È la storia della strage di piazza Fontana, a Milano, dove i servizi segreti italiani, la Nato e i neofascisti fecero saltare in aria decine di persone in una banca, il 12 dicembre del 1969. Lo rifecero negli anni successivi, diverse volte. Come era accaduto già negli anni venti, avevano paura che i movimenti operai, studenteschi, femministi e contadini facessero una rivoluzione. Così crearono un buco nero che risucchiasse tutto. E si sa che i buchi neri nascono da devastanti esplosioni. Gli stragisti sapevano che esistono almeno due tipi di caos. Ce n’è uno che genera libertà e un altro l’esatto contrario: l’ordine! Con quella bomba, creando il caos, ottennero un triplice risultato. Criminalizzarono le persone che lottavano per una società più giusta, spinsero una parte di loro a entrare in clandestinità, imbottirono di polizia un intero Paese.

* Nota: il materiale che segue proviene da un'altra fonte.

Pathway figure: Flavonoid biosynthesis pathway of plants modified from [] with an emphasis on A
Paper: TRANSPARENT TESTA GLABRA 1-Dependent Regulation of Flavonoid Biosynthesis. Bipei Zhang, et al. Plants (Basel). 2017 Dec;6(4):65. PMC5750641, F1
Text mining of the figure suggests these Homo sapiens genes: LYST

Caption: Flavonoid biosynthesis pathway of plants modified from [] with an emphasis on A. thaliana seeds. Black arrows highlight the core pathway and substances in A. thaliana discussed in this review. The respective enzymatic steps from the different levels of the pathway are extracted on the right. Examples for different products of OMTs (O-METHYLTRANSFERASEs) are given (isorhamnetin, peonidin, petunidin, malvidin). Note that not all steps occur in A. thaliana and other substances can also occur in A. thaliana: e.g., pelargonidin. See [] for details. The dashed arrow indicates that several proteins and enzymes are required for proanthocyanidin synthesis, deposition and/or further conversion to condensed tannins including transport processes (for a review on flavonoid transport and a few recent findings, see [,]). R2R3-MYELOBLASTOSIS-basic HELIX-LOOP-HELIX-WD40 repeat (MBW(AtTTG1)) complexes predominantly regulate late biosynthetic genes encoding for the core pathway enzymes. Dashed line: the assumed “border” between early and late biosynthetic genes and products in A. thaliana [,,]. Boxed enzymes are under differential developmental regulation of MBW(AtTTG1) complexes. See for details. Reduced levels of isorhamnetin in seeds of ttg1-1, but not transparent testa (tt)2 and tt8 mutants, indicate that the border might need some adjustment or that additional AtTTG1-dependent regulation occurs []. CHS: CHALCONE SYNTHASE, CHI: CHALCONE ISOMERASE, F3H: FLAVANONE 3-HYDROXYLASE, F3′H: FLAVONOID 3′ HYDROXYLASE, FLS: FLAVONOL SYNTHASE, DFR: DIHYDROFLAVONOL 4-REDUCTASE, LDOX: LEUCOANTHOCYANIDIN DIOXYGENASE, ANS: ANTHOCYANIDIN SYNTHASE, ANR: ANTHOCYANIDIN REDUCTASE, BAN: BANYLUS, EBG: early biosynthetic genes, LBG: late biosynthetic genes.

Potreste pensare che la mia versione dei fatti sia esagerata e faziosa. No, quel che vi sto raccontando è stato confermato dai pochi uomini dello Stato disposti a dire la verità, da una sentenza tardiva di un tribunale, da neofascisti pentiti e persino da autorevoli giornalisti di destra. Nessuno comunque pagò per quella strage.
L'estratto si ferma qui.